__Assigned task__
Lines after the one containing "(3) 2-Methylmaleate =>" are to be omitted; print exactly each line from the start of the records up to and including it.

(Stored dataset items)
Isoleucine biosynthesis, pyruvate => 2-oxobutanoate (module M00535, partly present):
(1) Pyruvate => (R)-2-Methylmalate. Reaction R07399. No gene of this genome is placed on this step.
(2) (R)-2-Methylmalate => 2-Methylmaleate. (R)-2-Methylmalate <=> 2-Methylmaleate + H2O (R03896, EC 4.2.1.35). Catalysed by 3-isopropylmalate/(R)-2-methylmalate dehydratase large subunit: leuC; 3-isopropylmalate/(R)-2-methylmalate dehydratase small subunit: leuD1.
(3) 2-Methylmaleate => D-erythro-3-Methylmalate. 2-Methylmaleate + H2O <=> D-erythro-3-Methylmalate (R03898, EC 4.2.1.35). Catalysed by 3-isopropylmalate/(R)-2-methylmalate dehydratase large subunit: leuC; 3-isopropylmalate/(R)-2-methylmalate dehydratase small subunit: leuD1.
(4) D-erythro-3-Methylmalate => 2-Oxobutanoate. 2-Oxobutanoate + CO2 + NADH + H+ <=> D-erythro-3-Methylmalate + NAD+ (R00994, EC 1.1.1.85). Catalysed by 3-isopropylmalate dehydrogenase: leuB.

Further reactions:
- L-Aspartate => 4-Phospho-L-aspartate. ATP + L-Aspartate <=> ADP + 4-Phospho-L-aspartate (R00480, EC 2.7.2.4). Catalysed by aspartate kinase: thrA (LOKVESSMR4R_00709).
- 4-Phospho-L-aspartate => L-Aspartate 4-semialdehyde. L-Aspartate 4-semialdehyde + Orthophosphate + NADP+ <=> 4-Phospho-L-aspartate + NADPH + H+ (R02291, EC 1.2.1.11). Catalysed by aspartate-semialdehyde dehydrogenase: asd2 (LOKVESSMR4R_00308).
- Links 2-Oxoglutarate + L-Phenylalanine and L-Glutamate + Phenylpyruvate. L-Phenylalanine + 2-Oxoglutarate <=> Phenylpyruvate + L-Glutamate (R00694, EC 2.6.1.1). Catalysed by aspartate aminotransferase: LOKVESSMR4R_02096; aspartate aminotransferase: tyrB (LOKVESSMR4R_02837).
- Links 2-Oxoglutarate + L-Tyrosine and L-Glutamate + 3-(4-Hydroxyphenyl)pyruvate. L-Tyrosine + 2-Oxoglutarate <=> 3-(4-Hydroxyphenyl)pyruvate + L-Glutamate (R00734, EC 2.6.1.1). Catalysed by aspartate aminotransferase: LOKVESSMR4R_02096; aspartate aminotransferase: tyrB.
- 2-Oxoglutarate => Succinyl-CoA. 2-Oxoglutarate + CoA + NAD+ <=> Succinyl-CoA + CO2 + NADH + H+ (R08549, EC 1.2.1.105). Catalysed by 2-oxoglutarate dehydrogenase E1 component: sucA (LOKVESSMR4R_02809); dihydrolipoyl dehydrogenase: lpd (LOKVESSMR4R_01211), lpd3 (LOKVESSMR4R_02812); 2-oxoglutarate dehydrogenase E2 component (dihydrolipoamide succinyltransferase): sucB (LOKVESSMR4R_02810).
- 2-Oxoadipate => Glutaryl-CoA. 2-Oxoadipate + CoA + NAD+ <=> Glutaryl-CoA + CO2 + NADH + H+ (R01933, EC 1.2.1.-). Catalysed by dihydrolipoyl dehydrogenase: lpd, lpd3; 2-oxoglutarate dehydrogenase E2 component (dihydrolipoamide succinyltransferase): sucB.
- Pyruvate => Acetyl-CoA. Pyruvate + CoA + NAD+ <=> Acetyl-CoA + CO2 + NADH + H+ (R00209, EC 1.2.1.104). Catalysed by pyruvate dehydrogenase E1 component subunit alpha: acoA (LOKVESSMR4R_01693); pyruvate dehydrogenase E1 component subunit beta: bfmBAB (LOKVESSMR4R_01694); dihydrolipoyl dehydrogenase: lpd, lpd3; pyruvate dehydrogenase E2 component (dihydrolipoyllysine-residue acetyltransferase): pdhC (LOKVESSMR4R_01695).
- 3-Methyl-2-oxobutanoic acid => 2-Methylpropanoyl-CoA. 3-Methyl-2-oxobutanoic acid + CoA + NAD+ <=> 2-Methylpropanoyl-CoA + CO2 + NADH + H+ (R01210, EC 1.2.1.25). Catalysed by dihydrolipoyl dehydrogenase: lpd, lpd3.
- 2-Oxobutanoate <=> (S)-2-Aminobutanoate. (S)-2-Aminobutanoate + 2-Oxoglutarate <=> 2-Oxobutanoate + L-Glutamate (R10991, EC 2.6.1.42). Catalysed by branched-chain amino acid aminotransferase: ilvE.
- (S)-3-Methyl-2-oxopentanoic acid => (S)-2-Methylbutanoyl-CoA. (S)-3-Methyl-2-oxopentanoic acid + CoA + NAD+ <=> (S)-2-Methylbutanoyl-CoA + CO2 + NADH + H+ (R03171, EC 1.2.1.25). Catalysed by dihydrolipoyl dehydrogenase: lpd, lpd3.
- Oxaloacetate <=> L-Aspartate. L-Aspartate + 2-Oxoglutarate <=> Oxaloacetate + L-Glutamate (R00355, EC 2.6.1.1). Catalysed by aspartate aminotransferase: LOKVESSMR4R_02096; aspartate aminotransferase: tyrB.
- alpha-Isopropylmalate => (2R,3S)-3-Isopropylmalate. (2R,3S)-3-Isopropylmalate <=> alpha-Isopropylmalate (R10170, EC 4.2.1.33). Catalysed by 3-isopropylmalate/(R)-2-methylmalate dehydratase large subunit: leuC; 3-isopropylmalate/(R)-2-methylmalate dehydratase small subunit: leuD1.
- (2R,3S)-3-Isopropylmalate => 4-Methyl-2-oxopentanoate. (2R,3S)-3-Isopropylmalate + NAD+ <=> 4-Methyl-2-oxopentanoate + CO2 + NADH + H+ (R10052, EC 1.1.1.85). Catalysed by 3-isopropylmalate dehydrogenase: leuB.
- 4-Methyl-2-oxopentanoate <=> L-Leucine. L-Leucine + 2-Oxoglutarate <=> 4-Methyl-2-oxopentanoate + L-Glutamate (R01090, EC 2.6.1.42). Catalysed by branched-chain amino acid aminotransferase: ilvE.
- 4-Methyl-2-oxopentanoate => 3-Methylbutanoyl-CoA. 4-Methyl-2-oxopentanoate + CoA + NAD+ <=> 3-Methylbutanoyl-CoA + CO2 + NADH + H+ (R01651, EC 1.2.1.25). Catalysed by dihydrolipoyl dehydrogenase: lpd, lpd3.
- L-Alanine <=> Pyruvate. L-Alanine + Glyoxylate <=> Pyruvate + Glycine (R00369, EC 2.6.1.44). Catalysed by alanine-glyoxylate transaminase / serine-glyoxylate transaminase / serine-pyruvate transaminase: LOKVESSMR4R_02647.
- 2-(2'-Methylthio)ethylmalic acid <=> 3-(2'-Methylthio)ethylmalic acid (R08620, EC 4.2.1.170). Catalysed by 3-isopropylmalate/(R)-2-methylmalate dehydratase large subunit: leuC.
- Links 2-Oxo-5-methylthiopentanoic acid and Homomethionine. 2-Oxo-5-methylthiopentanoic acid + L-Amino acid <=> Homomethionine + 2-Oxo acid (R08622, EC 2.6.1.-). Catalysed by branched-chain amino acid aminotransferase: ilvE.
- 2-(3'-Methylthio)propylmalic acid <=> 3-(3'-Methylthio)propylmalic acid (R08624, EC 4.2.1.170). Catalysed by 3-isopropylmalate/(R)-2-methylmalate dehydratase large subunit: leuC.
- Links 2-Oxo-6-methylthiohexanoic acid and Dihomomethionine. 2-Oxo-6-methylthiohexanoic acid + L-Amino acid <=> Dihomomethionine + 2-Oxo acid (R08626, EC 2.6.1.-). Catalysed by branched-chain amino acid aminotransferase: ilvE.
- 2-(4'-Methylthio)butylmalic acid <=> 3-(4'-Methylthio)butylmalic acid (R08628, EC 4.2.1.170). Catalysed by 3-isopropylmalate/(R)-2-methylmalate dehydratase large subunit: leuC.
- 2-(5'-Methylthio)pentylmalic acid <=> 3-(5'-Methylthio)pentylmalic acid (R08634, EC 4.2.1.170). Catalysed by 3-isopropylmalate/(R)-2-methylmalate dehydratase large subunit: leuC.
- 2-(6'-Methylthio)hexylmalic acid <=> 3-(6'-Methylthio)hexylmalic acid (R08641, EC 4.2.1.170). Catalysed by 3-isopropylmalate/(R)-2-methylmalate dehydratase large subunit: leuC.
- 2-(7'-Methylthio)heptylmalic acid <=> 3-(7'-Methylthio)heptylmalic acid (R08645, EC 4.2.1.170). Catalysed by 3-isopropylmalate/(R)-2-methylmalate dehydratase large subunit: leuC.

Modules complete in this genome:
- Valine/isoleucine biosynthesis, pyruvate => valine / 2-oxobutanoate => isoleucine (M00019)
- Ornithine biosynthesis, glutamate => ornithine (M00028)
- Citrate cycle, first carbon oxidation, oxaloacetate => 2-oxoglutarate (M00010)
- Citrate cycle, second carbon oxidation, 2-oxoglutarate => oxaloacetate (M00011)
- Leucine biosynthesis, 2-oxoisovalerate => 2-oxoisocaproate (M00432)
- Pyruvate oxidation, pyruvate => acetyl-CoA (M00307)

__Solution__
Isoleucine biosynthesis, pyruvate => 2-oxobutanoate (module M00535, partly present):
(1) Pyruvate => (R)-2-Methylmalate. Reaction R07399. No gene of this genome is placed on this step.
(2) (R)-2-Methylmalate => 2-Methylmaleate. (R)-2-Methylmalate <=> 2-Methylmaleate + H2O (R03896, EC 4.2.1.35). Catalysed by 3-isopropylmalate/(R)-2-methylmalate dehydratase large subunit: leuC; 3-isopropylmalate/(R)-2-methylmalate dehydratase small subunit: leuD1.
(3) 2-Methylmaleate => D-erythro-3-Methylmalate. 2-Methylmaleate + H2O <=> D-erythro-3-Methylmalate (R03898, EC 4.2.1.35). Catalysed by 3-isopropylmalate/(R)-2-methylmalate dehydratase large subunit: leuC; 3-isopropylmalate/(R)-2-methylmalate dehydratase small subunit: leuD1.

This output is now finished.